5. Quanto all’accertamento in fatto e all’apprezzamento delle prove, tutti profili che attengono al giudizio di merito, il ricorso è inammissibile anche per altro verso. La sentenza di appello ha condiviso la valutazione dei fatti operata dal primo giudice, come risulta espressamente dalla motivazione del provvedimento. Il giudizio di appello venne introdotto nell’anno 2013, con conseguente applicazione della previsione d’inammissibilità del ricorso per cassazione, di cui all’art. 348-ter c.p.c., comma 5, che esclude che possa essere impugnata ex art. 360 c.p.c., comma 1, n. 5, la sentenza di appello “che conferma la decisione di primo grado” (previsione che si applica ai giudizi di appello introdotti con ricorso depositato o con citazione di cui sia stata richiesta la notificazione dopo l’11 settembre 2012; cfr. Cass. 11439 del 2018, 26860 del 2014).

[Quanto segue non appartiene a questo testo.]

Column: mmc4.xlsx-RGC3-gene
Genes (344): ACOT7 ACTR10 ALCAM ANK2 ANP32E AP1S2 AP2M1 APLP1 ARL6IP5 ARPC5 ATAT1 ATP1A3 ATP1B1 ATP6V0B ATP6V0E2 ATP6V1G1 ATP6V1G2 B2M BASP1 BEX1 BEX2 BEX4 BIRC5 BMERB1 C14orf132 CADM1 CALD1 CALM2 CASP3 CCDC184 CCN2 CCNB1 CCNB2 CCND1 CCNI CD99 CDC20 CDC42 CDK1 CDKN2D CELF4 CEND1 CENPF CHGB CKB CKS1B CKS2 CLU CNN3 COX6A1 COX7A2 CRABP1 CRMP1 CXADR CYCS DAAM1 DAPL1 DCX DEK DLK1 DNAJB6 DNER DPYSL2 DPYSL3 DSTN DYNC1H1 DYNC1I2 DYNLRB1 DYNLT1 DYNLT3 EBF1 EDIL3 EEF1A1 EEF1D EIF1B EIF3E EIF4A2 EIF4G2 ELAVL2 ELAVL3 ELAVL4 ENO2 EPS8L1 ETFB FABP7 FAM241B FAR2 FKBP1B FNBP1L FTH1 FXYD6 GABARAPL2 GAP43 GDI1 GET1 GLRX GNAO1 GNG3 GNG5 GSTP1 H2AZ1 H2AZ2 H4C3 HERPUD1 HES1 HES4 HES6 HMGA1 HMGB2 HMGCS1 HMGN2 HMGN3 HNRNPA1 HNRNPC HSPB1 ID3 IFITM2 IFITM3 IGFBP5 INA IRX3 ISL1 ITFG1 JPT1 KIDINS220 KIF3A KIF5C KIFAP3 KLC1 KLF7 L1CAM LGALS1 LMO1 LY6H MAB21L2 MAD2L1 MAP1B MAP1LC3A MAP1LC3B MAP4 MAPT MARCKS MARCKSL1 MDK MEAF6 MEST MGST3 MLLT11 MMD MORF4L1 NAGK NAP1L1 NASP NDFIP1 NDUFA5 NEFM NFIB NHLH2 NICOL1 NPC2 NPM1 NREP NRN1 NSG1 NTM NUSAP1 OCIAD2 ODC1 OLFM1 OSTC PAFAH1B3 PAX6 PCBP4 PCDH9 PCLAF PCMT1 PCNA PCP4 PCSK1N PCSK2 PDIA6 PGM2L1 PHYHIPL PIP4P2 PODXL2 POU6F2 PPP1R17 PPP1R1A PPP2R2B PPP2R5B PRDX5 PRDX6 PRPH PRSS23 PTN PTTG1 RAB1A RAB2A RAB3A RAB6A RAC3 RALYL RBFOX2 RBP1 RGS10 RGS16 RPL10A RPL11 RPL12 RPL13 RPL13A RPL17 RPL18 RPL19 RPL21 RPL22 RPL23 RPL23A RPL24 RPL26 RPL27 RPL27A RPL28 RPL29 RPL3 RPL30 RPL31 RPL32 RPL34 RPL35 RPL35A RPL36 RPL36A RPL37 RPL39 RPL41 RPL5 RPL6 RPL7 RPL7A RPL8 RPL9 RPLP0 RPLP1 RPLP2 RPS10 RPS11 RPS12 RPS14 RPS15 RPS15A RPS16 RPS18 RPS19 RPS2 RPS20 RPS23 RPS24 RPS25 RPS27 RPS27A RPS27L RPS28 RPS3 RPS3A RPS4X RPS6 RPS7 RPS8 RPS9 RPSA RTN1 RTN3 RTN4 RUFY3 RUNX1T1 SARAF SAT1 SCD5 SCG3 SCG5 SCOC SEC11C SERINC1 SEZ6L2 SFRP2 SIX3 SLC17A6 SLC2A1 SMC4 SNAP25 SNCA SNCG SNRPB SNRPE SOX2 SOX4 SPARC SST STMN1 STMN2 STMN4 SV2A SYT1 SYT4 TAGLN3 TBCB TCEAL7 TERF2IP TMEM123 TMEM14A TMEM59L TMSB10 TOP2A TPD52 TPM2 TRAPPC1 TRIM36 TSC22D1 TSPAN13 TSPAN7 TTC3 TTC9B TTR TTYH1 TUBA1A TUBA1B TUBB TUBB2A TUBB2B TYMS UBE2C UCHL1 VAMP2 VDAC3 VIM YWHAB YWHAG YWHAH YWHAQ ZC2HC1A ZFHX3 ZFP36L1 ZNF428

Column: mmc4.xlsx-Photoreceptors-gene
Genes (208): ABHD14A ACAT2 ALDOA ALDOC AMER2 APLP1 ATP1A3 ATP2B1 ATP6V1G1 B2M BIRC5 BSG CALD1 CALM1 CALM2 CARHSP1 CBX5 CCN2 CCNB1 CCNB2 CCND1 CD99 CDC20 CDK1 CENPF CHCHD10 CHGA CHRNA3 CHRNA5 CKS1B CKS2 CNN3 CPE CPLX3 CRABP1 CRX CXCR4 DBI DCT DEK DHRS7 DLK1 DLL3 EEF1B2 EEF1D ELOB ENO2 FABP5 FDFT1 FDPS FEZ1 FILIP1L FTL GABARAPL2 GADD45G GAP43 GLUL GNB3 GPX1 GRINA GSTP1 GUK1 H3-3B H4C3 HES6 HMGA1 HMGB1 HMGB2 HMGB3 HMGCS1 HNRNPA1 HSPB1 ID2 ID3 IFITM2 IFITM3 IFT57 IGFBP5 ISOC1 KPNA2 LDHA LGALS1 LMAN1 LOXL1 LSM5 MAB21L1 MAD2L1 MARCKSL1 MCC MEST MIF MSMO1 MT-ND4 MVP NASP NEFM NEUROD1 NEUROD4 NFIB NME4 NPM1 NRL NSG1 NUDT14 NUSAP1 OCIAD2 OTX2 PAFAH1B3 PAX6 PCBP4 PCLAF PCNA PDC PDE6H PFN1 PGK1 PGRMC2 PHGDH PHLDA1 PIK3R1 PKM PLEKHB1 PNCK POLR2L PPP1R14A PRDM1 PRDX1 PRDX6 PRPH PSAT1 PTN PTTG1 RAN RANBP1 RASD1 RBP4 RCVRN REEP5 REEP6 RHOT1 ROBO2 ROGDI RPL41 RPLP1 RPS18 RPS24 RPS27A RPSA RTN1 RXRG S100A13 S100A6 SCARB2 SCG3 SCP2 SERPINF1 SERPINI2 SEZ6L2 SFRP2 SIX6 SLC38A5 SNRPB SNRPD1 SOX11 SOX2 SOX4 SPARC SPCS1 SPTSSA SQLE SRRM4 SSR4 STC1 STMN1 STRADB SVBP SYP SYT1 SYT4 TBCC THRB TLCD3B TMSB15A TMX1 TOP2A TPI1 TPM1 TPM2 TTR TTYH1 TUBA1A TUBA1B TUBA4A TUBB2A TUBB4B TULP1 TYMS UBE2C UBXN4 UNC119 UQCC2 VIM VTN VXN YWHAH YWHAZ ZFP36L1 ZHX1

5.1. Nell’ipotesi di “doppia conforme”, prevista dall’art. 348-ter c.p.c., comma 5 (applicabile, ai sensi del D.L. n. 83 del 2012, art. 54, comma 2, conv., con modif., dalla L. n. 134 del 2012, ai giudizi d’appello introdotti con ricorso depositato o con citazione di cui sia stata richiesta la notificazione dal giorno 11 settembre 2012), il ricorrente in cassazione – per evitare l’inammissibilità del motivo di cui all’art. 360 c.p.c., comma 1, n. 5 (nel testo riformulato dal cit. D.L. n. 83, art. 54, comma 3, ed applicabile alle sentenze pubblicate dal giorno 11 settembre 2012) – deve indicare le ragioni di fatto poste a base, rispettivamente, della decisione di primo grado e della sentenza di rigetto dell’appello, dimostrando che esse sono tra loro diverse (Cass. n. 26774 del 2016, 20994 del 2019). Tutti adempimenti che non risultano osservati nella specie.

6. Giova infine ribadire il principio che, in materia di prova testimoniale, la verifica in ordine all’attendibilità del teste – che afferisce alla veridicità della deposizione resa dallo stesso – forma oggetto di una valutazione discrezionale che il giudice compie alla stregua di elementi di natura oggettiva (Cass. n. 7623 del 2016).

6.1. La Corte di appello ha dato conto delle ragioni per le quali ha ritenuto attendibili alcune deposizioni testimoniali in luogo di altre e tale giudizio, adeguatamente motivato, esula dal sindacato di legittimità.

7. Il ricorso va dunque dichiarato inammissibile, con condanna di parte ricorrente al pagamento delle spese del giudizio di legittimità, liquidate nella misura indicata in dispositivo per esborsi e compensi professionali, oltre spese forfettarie nella misura del 15 per cento del compenso totale per la prestazione, ai sensi del D.M. 10 marzo 2014, n. 55, art. 2.

8. Va dato atto della sussistenza dei presupposti processuali (nella specie, inammissibilità del ricorso) per il versamento, da parte del ricorrente, ai sensi del D.P.R. 30 maggio 2002, n. 115, art. 13, comma 1-quater, nel testo introdotto dalla L. 24 dicembre 2012, n. 228, art. 1, comma 17, di un ulteriore importo a titolo di contributo unificato, in misura pari a quello previsto per il ricorso, a norma dello stesso art. 13, comma 1-bis, se dovuto (v. Cass. S.U. n. 23535 del 2019).

PQM

La Corte dichiara inammissibile il ricorso e condanna il ricorrente al pagamento delle spese, che liquida in Euro 200,00 per esborsi e in Euro 4.000,00 per compensi, oltre 15% per spese generali e accessori di legge.

Ai sensi del D.P.R. n. 115 del 2002, art. 13, comma 1 quater, dà atto della sussistenza dei presupposti processuali per il versamento, da parte del ricorrente, dell’ulteriore importo a titolo di contributo unificato pari a quello previsto per il ricorso, a norma dello stesso art. 13, comma 1 bis, se dovuto.

Così deciso in Roma, nella Camera di consiglio, il 23 gennaio 2020.